La parziale riscoperta della politica fiscale al tempo della stagnazione secolare

di Davide Cassese

what is fiscal policy 640x414Nel 2014 Larry Summers, durante un discorso presso l’FMI, sosteneva che l’economia mondiale avrebbe corso il rischio di essere impigliata in una stagnazione secolare (Summers, 2014; 2015), vale a dire in una situazione di bassa crescita e di contestuale incapacità delle banche centrali di agire nella direzione di invertire il trend dell’economia, dato il livello dei tassi di interesse già eccezionalmente basso.

Da quel momento la questione della stagnazione secolare è entrata nel dibattito scientifico e sta acquisendo molta importanza presso gli addetti ai lavori. Su questa rivista una fedele ricostruzione del dibattito è stata fatta da Di Bucchianico (2018).

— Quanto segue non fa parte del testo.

KBase model GCF_001729525.1: Folate biosynthesis
Organism: Brevibacterium aurantiacum
13 reactions and 7 genes.
The model file names no subsystems; reactions are grouped by the subsystem or pathway that their identifiers have in BiGG, VMH, KEGG or MetaCyc.

1. chorismate:L-glutamine aminotransferase, EC 2.6.1.85
   L-Glutamine + Chorismate <=> L-Glutamate + ADC  (cytosol)
   Genes: BLSMQ_RS00200

2. 7,8-dihydropteroate:L-glutamate ligase (ADP-forming), EC 6.3.2.12, 6.3.2.17
   ATP + L-Glutamate + Dihydropteroate => ADP + Phosphate + H+ + Dihydrofolate  (cytosol)
   Genes: BLSMQ_RS08980

3. Tetrahydrofolate:L-glutamate gamma-ligase (ADP-forming), EC 6.3.2.17
   ATP + L-Glutamate + Tetrahydrofolate => ADP + Phosphate + H+ + THF-L-glutamate  (cytosol)
   Genes: BLSMQ_RS08980

4. 4-amino-4-deoxychorismate pyruvate-lyase, EC 4.1.3.38
   ADC => Pyruvate + H+ + ABEE  (cytosol)
   Genes: BLSMQ_RS18145

5. 2-amino-4-hydroxy-6-hydroxymethyl-7,8-dihydropteridine-diphosphate:4-aminobenzoate 2-amino-4-hydroxydihydropteridine-6-methenyltransferase, EC 2.5.1.15
   ABEE + 2-Amino-4-hydroxy-6-hydroxymethyl-7-8-dihydropteridinediphosphate => PPi + H+ + Dihydropteroate  (cytosol)
   Genes: BLSMQ_RS04950

6. 2-amino-4-hydroxy-6-hydroxymethyl-7,8-dihydropteridine:4-aminobenzoate 2-amino-4-hydroxydihydropteridine-6-methenyltransferase, EC 2.5.1.15
   ABEE + 6-hydroxymethyl dihydropterin <=> H2O + Dihydropteroate  (cytosol)
   Genes: BLSMQ_RS04950

7. GTP 8,9-hydrolase, EC 3.5.4.16
   H2O + GTP => Formamidopyrimidine nucleoside triphosphate  (cytosol)
   Genes: BLSMQ_RS04945

8. formamidopyrimidine nucleoside triphosphate amidohydrolase, EC 3.5.4.16
   H2O + Formamidopyrimidine nucleoside triphosphate <=> Formate + H+ + 2,5-Diaminopyrimidine nucleoside triphosphate  (cytosol)
   Genes: BLSMQ_RS04945

9. 2,5-Diaminopyrimidine nucleoside triphosphate mutase, EC 3.5.4.16
   2,5-Diaminopyrimidine nucleoside triphosphate <=> 2,5-Diamino-6-(5'-triphosphoryl-3',4'-trihydroxy-2'-oxopentyl)- amino-4-oxopyrimidine  (cytosol)
   Genes: BLSMQ_RS04945

10. 2-Amino-4-hydroxy-6-(erythro-1,2,3-trihydroxypropyl) dihydropteridine triphosphate hydrolase, EC 3.5.4.16
   2,5-Diamino-6-(5'-triphosphoryl-3',4'-trihydroxy-2'-oxopentyl)- amino-4-oxopyrimidine => H2O + 7,8-Dihydroneopterin 3'-triphosphate  (cytosol)
   Genes: BLSMQ_RS04945

11. 2-Amino-4-hydroxy-6-(erythro-1,2,3-trihydroxypropyl) dihydropteridine triphosphate phosphohydrolase (alkaline optimum), EC 3.1.3.1
   3 H2O + 7,8-Dihydroneopterin 3'-triphosphate => 3 Phosphate + 3 H+ + Dihydroneopterin  (cytosol)
   Genes: BLSMQ_RS13615

12. 2-amino-4-hydroxy-6-(D-erythro-1,2,3-trihydroxypropyl)-7,8-dihydropteridine glycolaldehyde-lyase, EC 4.1.2.25
   Dihydroneopterin <=> Glycolaldehyde + 6-hydroxymethyl dihydropterin  (cytosol)
   Genes: BLSMQ_RS04955

13. ATP:2-amino-4-hydroxy-6-hydroxymethyl-7,8-dihydropteridine 6'-pyrophosphotransferase, EC 2.7.6.3
   ATP + 6-hydroxymethyl dihydropterin <=> AMP + H+ + 2-Amino-4-hydroxy-6-hydroxymethyl-7-8-dihydropteridinediphosphate  (cytosol)
   Genes: BLSMQ_RS04955

Genes: BLSMQ_RS04950, BLSMQ_RS04955, BLSMQ_RS04945, BLSMQ_RS13615, BLSMQ_RS18145, BLSMQ_RS00200, BLSMQ_RS08980
AGORA 1.03 Actinomyces turicensis ACS-279-V-Col4: Butanoate metabolism
Organism: Actinomyces turicensis ACS-279-V-Col4
4 reactions and 3 genes.

- crotonoyl-CoA(4-) + H+ + NADH ⇌ Butanoyl-CoA + NAD+ in the cytosol. acyl-CoA dehydrogenase (butanoyl-CoA) (EC 1.3.1.44, 1.3.1.9, 1.3.99.2), encoded by g.28017.CDS.276.
- H+ + trans-Hex-2-enoyl-CoA + NADH ⇌ Hexanoyl-CoA (n-C6:0CoA) + NAD+ in the cytosol. acyl-CoA dehydrogenase (hexanoyl-CoA) (EC 1.3.1.44), encoded by g.28017.CDS.276.
- (R)-Acetoin + CoA + NAD+ ⇌ acetaldehyde + Acetyl-CoA + H+ + NADH in the cytosol. acetoin dehydrogenase complex, encoded by g.28017.CDS.640 and unknown genes and g.28017.CDS.640.
- (R)-3-hydroxybutyrate + NAD+ ⇌ acetoacetate + H+ + NADH in the cytosol. (R)-3-Hydroxybutanoate:NAD+ oxidoreductase (EC 1.1.1.30), encoded by g.28017.CDS.541.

Rispetto a questo fenomeno, oltre alla ricerca delle cause che possono determinarla, diventa rilevante anche la ricerca di soluzioni per superare la stagnazione stessa.

 

La stagnazione secolare e il ruolo della politica monetaria

Secondo Summers le cause della stagnazione secolare dovrebbero essere ricercate nel fatto che il tasso di interesse naturale – quello che metterebbe in equilibrio risparmi ed investimenti – si trovi in territorio negativo. Dato che il tasso di interesse di mercato non può essere negativo, essendo quindi superiore a quello naturale, l’economia si trova ad operare in un contesto di deflazione, in cui gli investimenti ristagnano. Come soluzione Summers sostiene che le banche centrali debbano mantenere i tassi di interesse nominali a zero per lungo tempo, così da generare aspettative di inflazione future. L’aumento dell’inflazione attesa avrebbe un effetto espansivo, attraverso la riduzione dei tassi di interesse reali: modificherebbe le decisioni di consumo ed investimento e darebbe vigore alla dinamica dell’economia.